------ Stored data

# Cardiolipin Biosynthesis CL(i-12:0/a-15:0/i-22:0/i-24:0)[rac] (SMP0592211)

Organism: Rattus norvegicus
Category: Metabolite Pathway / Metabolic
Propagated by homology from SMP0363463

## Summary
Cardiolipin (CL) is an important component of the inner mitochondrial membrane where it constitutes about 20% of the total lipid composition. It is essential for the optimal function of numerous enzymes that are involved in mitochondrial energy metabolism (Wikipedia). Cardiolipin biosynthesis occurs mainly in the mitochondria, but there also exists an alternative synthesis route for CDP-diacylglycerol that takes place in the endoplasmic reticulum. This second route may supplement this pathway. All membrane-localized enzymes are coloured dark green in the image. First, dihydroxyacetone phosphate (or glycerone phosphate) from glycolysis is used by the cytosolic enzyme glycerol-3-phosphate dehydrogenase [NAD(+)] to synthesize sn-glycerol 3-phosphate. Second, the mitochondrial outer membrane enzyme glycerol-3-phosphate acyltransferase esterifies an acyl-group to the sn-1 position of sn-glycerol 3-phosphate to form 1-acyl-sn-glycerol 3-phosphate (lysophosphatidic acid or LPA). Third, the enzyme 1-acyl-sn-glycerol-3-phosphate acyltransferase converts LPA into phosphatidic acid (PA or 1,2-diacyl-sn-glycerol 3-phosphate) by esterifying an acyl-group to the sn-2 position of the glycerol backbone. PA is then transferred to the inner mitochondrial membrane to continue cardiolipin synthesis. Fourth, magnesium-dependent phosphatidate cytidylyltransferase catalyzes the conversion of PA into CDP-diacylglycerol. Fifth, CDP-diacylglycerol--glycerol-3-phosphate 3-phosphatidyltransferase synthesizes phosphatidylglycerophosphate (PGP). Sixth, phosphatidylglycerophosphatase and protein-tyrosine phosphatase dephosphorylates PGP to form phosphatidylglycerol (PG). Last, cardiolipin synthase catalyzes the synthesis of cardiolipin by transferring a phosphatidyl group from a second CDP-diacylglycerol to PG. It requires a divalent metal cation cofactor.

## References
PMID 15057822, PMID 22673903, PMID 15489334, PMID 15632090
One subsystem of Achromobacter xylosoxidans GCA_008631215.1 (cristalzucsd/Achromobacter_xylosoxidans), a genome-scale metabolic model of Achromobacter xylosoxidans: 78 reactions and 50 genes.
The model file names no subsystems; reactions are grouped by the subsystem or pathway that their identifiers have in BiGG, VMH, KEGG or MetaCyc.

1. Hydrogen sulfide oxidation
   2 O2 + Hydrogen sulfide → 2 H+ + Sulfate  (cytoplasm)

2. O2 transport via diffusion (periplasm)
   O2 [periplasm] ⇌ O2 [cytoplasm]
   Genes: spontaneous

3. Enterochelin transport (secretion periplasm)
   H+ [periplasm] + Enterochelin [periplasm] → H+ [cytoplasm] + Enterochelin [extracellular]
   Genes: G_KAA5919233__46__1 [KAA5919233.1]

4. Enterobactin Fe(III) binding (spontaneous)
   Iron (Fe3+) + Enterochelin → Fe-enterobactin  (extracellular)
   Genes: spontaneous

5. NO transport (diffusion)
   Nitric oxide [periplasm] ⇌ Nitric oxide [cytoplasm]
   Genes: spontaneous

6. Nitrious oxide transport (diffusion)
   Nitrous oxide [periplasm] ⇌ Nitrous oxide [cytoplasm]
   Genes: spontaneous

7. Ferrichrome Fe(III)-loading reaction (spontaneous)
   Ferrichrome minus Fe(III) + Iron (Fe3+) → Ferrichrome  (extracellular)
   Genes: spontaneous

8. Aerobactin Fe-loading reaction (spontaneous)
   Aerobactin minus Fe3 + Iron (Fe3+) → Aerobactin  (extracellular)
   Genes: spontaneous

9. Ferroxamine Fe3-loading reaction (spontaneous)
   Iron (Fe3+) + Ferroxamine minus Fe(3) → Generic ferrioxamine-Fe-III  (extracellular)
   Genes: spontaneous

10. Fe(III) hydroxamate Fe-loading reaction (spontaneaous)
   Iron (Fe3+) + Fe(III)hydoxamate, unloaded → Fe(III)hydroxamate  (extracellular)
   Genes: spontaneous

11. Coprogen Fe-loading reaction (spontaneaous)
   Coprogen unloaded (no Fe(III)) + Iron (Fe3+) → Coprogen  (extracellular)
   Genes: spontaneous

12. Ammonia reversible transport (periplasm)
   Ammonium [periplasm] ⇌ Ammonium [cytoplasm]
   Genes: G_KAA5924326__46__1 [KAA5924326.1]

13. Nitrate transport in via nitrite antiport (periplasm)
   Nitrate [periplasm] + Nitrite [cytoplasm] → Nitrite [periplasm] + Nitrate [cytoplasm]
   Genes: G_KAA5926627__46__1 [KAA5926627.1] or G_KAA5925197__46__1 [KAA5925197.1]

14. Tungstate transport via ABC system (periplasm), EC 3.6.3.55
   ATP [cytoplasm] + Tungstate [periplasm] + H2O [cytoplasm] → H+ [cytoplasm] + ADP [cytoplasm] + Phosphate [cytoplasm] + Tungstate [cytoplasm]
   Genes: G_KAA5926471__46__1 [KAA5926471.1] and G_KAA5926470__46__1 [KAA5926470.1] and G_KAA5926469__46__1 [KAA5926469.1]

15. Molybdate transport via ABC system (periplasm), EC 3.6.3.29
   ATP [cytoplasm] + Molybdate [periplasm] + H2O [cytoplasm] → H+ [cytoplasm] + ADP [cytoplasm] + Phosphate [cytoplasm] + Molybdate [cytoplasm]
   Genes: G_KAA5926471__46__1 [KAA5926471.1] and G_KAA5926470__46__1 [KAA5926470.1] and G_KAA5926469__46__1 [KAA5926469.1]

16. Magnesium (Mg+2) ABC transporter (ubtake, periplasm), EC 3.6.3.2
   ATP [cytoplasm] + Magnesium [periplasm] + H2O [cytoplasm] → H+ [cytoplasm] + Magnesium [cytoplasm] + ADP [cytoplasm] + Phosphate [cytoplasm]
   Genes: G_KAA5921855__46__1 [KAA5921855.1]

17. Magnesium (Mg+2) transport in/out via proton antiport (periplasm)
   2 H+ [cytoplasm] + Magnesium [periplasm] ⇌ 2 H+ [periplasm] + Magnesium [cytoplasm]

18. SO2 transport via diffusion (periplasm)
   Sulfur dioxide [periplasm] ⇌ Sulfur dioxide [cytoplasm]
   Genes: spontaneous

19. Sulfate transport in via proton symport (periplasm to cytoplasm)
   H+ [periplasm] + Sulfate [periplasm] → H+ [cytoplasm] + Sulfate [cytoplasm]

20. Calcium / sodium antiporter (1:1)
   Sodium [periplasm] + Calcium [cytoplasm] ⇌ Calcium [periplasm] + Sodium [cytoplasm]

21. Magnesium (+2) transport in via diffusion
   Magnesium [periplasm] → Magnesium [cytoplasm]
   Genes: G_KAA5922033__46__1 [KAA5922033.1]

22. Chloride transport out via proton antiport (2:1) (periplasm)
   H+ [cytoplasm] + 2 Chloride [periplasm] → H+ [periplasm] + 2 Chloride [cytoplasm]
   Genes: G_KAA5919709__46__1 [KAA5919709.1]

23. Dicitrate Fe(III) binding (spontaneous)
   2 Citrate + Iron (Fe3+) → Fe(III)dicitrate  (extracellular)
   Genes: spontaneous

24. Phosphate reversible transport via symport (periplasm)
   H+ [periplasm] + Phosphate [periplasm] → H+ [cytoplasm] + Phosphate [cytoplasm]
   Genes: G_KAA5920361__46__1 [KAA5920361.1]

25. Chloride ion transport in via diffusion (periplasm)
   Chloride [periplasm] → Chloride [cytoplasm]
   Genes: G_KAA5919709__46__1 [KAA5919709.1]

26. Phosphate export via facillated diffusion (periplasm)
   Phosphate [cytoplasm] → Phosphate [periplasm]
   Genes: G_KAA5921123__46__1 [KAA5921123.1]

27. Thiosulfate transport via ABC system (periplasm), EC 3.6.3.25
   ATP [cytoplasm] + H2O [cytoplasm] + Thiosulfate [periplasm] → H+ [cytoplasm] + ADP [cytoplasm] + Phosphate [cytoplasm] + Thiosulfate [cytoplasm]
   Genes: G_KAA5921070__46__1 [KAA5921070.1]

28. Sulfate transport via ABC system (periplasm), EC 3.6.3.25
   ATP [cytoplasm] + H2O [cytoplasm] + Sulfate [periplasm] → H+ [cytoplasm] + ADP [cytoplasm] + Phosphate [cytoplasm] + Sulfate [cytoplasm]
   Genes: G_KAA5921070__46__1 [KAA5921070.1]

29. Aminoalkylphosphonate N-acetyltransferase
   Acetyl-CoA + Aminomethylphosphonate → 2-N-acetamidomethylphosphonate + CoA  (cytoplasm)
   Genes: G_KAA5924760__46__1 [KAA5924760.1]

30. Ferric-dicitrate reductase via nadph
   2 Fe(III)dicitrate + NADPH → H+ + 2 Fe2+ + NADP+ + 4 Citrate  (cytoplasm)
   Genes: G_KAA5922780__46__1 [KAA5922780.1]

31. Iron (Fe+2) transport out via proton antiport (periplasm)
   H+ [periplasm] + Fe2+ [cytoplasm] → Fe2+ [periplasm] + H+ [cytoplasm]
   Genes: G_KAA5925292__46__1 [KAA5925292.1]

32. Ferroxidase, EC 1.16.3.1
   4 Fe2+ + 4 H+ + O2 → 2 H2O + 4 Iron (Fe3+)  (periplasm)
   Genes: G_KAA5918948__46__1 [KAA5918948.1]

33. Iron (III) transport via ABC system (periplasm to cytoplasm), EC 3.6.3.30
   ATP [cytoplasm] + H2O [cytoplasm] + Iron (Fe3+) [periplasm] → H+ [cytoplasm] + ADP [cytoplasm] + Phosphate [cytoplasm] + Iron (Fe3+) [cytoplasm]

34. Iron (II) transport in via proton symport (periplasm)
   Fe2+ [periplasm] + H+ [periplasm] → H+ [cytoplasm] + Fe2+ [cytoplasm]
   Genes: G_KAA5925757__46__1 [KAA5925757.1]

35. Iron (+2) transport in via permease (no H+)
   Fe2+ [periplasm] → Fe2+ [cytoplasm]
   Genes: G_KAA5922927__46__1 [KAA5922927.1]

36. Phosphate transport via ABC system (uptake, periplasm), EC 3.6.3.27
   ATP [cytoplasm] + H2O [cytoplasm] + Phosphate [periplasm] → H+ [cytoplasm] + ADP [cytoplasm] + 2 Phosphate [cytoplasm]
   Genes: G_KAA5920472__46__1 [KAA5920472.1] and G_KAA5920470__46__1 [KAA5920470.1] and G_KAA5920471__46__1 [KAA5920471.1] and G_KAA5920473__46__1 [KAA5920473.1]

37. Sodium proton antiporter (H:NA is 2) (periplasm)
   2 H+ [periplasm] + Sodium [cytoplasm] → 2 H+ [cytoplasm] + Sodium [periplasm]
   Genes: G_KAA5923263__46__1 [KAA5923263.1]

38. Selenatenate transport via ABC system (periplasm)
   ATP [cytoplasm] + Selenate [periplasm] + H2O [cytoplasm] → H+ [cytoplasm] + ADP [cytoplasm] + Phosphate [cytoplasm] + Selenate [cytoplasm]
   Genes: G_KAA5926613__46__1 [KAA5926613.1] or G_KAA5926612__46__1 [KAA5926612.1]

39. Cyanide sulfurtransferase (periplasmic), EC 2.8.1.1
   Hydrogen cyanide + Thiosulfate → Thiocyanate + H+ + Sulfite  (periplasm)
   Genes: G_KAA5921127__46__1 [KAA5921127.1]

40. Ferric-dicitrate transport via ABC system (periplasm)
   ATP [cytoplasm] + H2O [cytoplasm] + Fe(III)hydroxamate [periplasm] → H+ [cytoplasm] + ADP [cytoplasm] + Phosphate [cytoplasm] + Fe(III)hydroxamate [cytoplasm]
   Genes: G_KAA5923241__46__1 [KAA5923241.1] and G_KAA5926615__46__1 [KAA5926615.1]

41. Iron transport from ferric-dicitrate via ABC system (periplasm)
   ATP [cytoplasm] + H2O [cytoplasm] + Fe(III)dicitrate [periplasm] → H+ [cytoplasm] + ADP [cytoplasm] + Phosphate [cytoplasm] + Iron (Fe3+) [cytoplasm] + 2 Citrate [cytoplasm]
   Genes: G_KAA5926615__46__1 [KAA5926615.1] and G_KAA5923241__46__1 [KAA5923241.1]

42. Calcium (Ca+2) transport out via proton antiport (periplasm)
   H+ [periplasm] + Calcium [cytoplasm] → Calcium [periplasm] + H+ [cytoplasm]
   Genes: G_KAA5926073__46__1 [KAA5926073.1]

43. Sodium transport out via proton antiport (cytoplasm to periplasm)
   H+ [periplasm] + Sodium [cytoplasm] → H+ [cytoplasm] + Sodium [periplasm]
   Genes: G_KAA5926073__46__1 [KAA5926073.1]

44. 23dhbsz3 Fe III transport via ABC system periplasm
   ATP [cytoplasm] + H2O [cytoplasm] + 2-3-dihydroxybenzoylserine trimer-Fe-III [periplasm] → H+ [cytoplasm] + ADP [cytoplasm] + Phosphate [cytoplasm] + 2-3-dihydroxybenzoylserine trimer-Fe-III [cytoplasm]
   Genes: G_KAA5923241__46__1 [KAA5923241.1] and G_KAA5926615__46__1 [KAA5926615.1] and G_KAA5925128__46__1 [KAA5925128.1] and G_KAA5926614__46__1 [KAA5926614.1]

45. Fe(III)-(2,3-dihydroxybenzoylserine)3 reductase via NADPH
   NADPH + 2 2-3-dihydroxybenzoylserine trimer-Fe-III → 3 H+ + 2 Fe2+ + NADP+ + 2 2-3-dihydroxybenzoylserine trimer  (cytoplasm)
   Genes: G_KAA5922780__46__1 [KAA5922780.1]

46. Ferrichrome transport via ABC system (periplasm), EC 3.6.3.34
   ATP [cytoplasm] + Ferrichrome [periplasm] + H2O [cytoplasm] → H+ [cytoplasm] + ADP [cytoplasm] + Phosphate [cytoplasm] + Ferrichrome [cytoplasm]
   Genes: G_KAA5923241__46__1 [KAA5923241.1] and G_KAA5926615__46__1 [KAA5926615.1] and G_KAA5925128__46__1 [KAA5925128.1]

------------

> _To do_
Transcribe the records above from the line holding "Ammonium [periplasm] ⇌" down to the line holding "ATP [cytoplasm] + Tungstate", inclusive, without adding anything.

> _Answer below_
   Ammonium [periplasm] ⇌ Ammonium [cytoplasm]
   Genes: G_KAA5924326__46__1 [KAA5924326.1]

13. Nitrate transport in via nitrite antiport (periplasm)
   Nitrate [periplasm] + Nitrite [cytoplasm] → Nitrite [periplasm] + Nitrate [cytoplasm]
   Genes: G_KAA5926627__46__1 [KAA5926627.1] or G_KAA5925197__46__1 [KAA5925197.1]

14. Tungstate transport via ABC system (periplasm), EC 3.6.3.55
   ATP [cytoplasm] + Tungstate [periplasm] + H2O [cytoplasm] → H+ [cytoplasm] + ADP [cytoplasm] + Phosphate [cytoplasm] + Tungstate [cytoplasm]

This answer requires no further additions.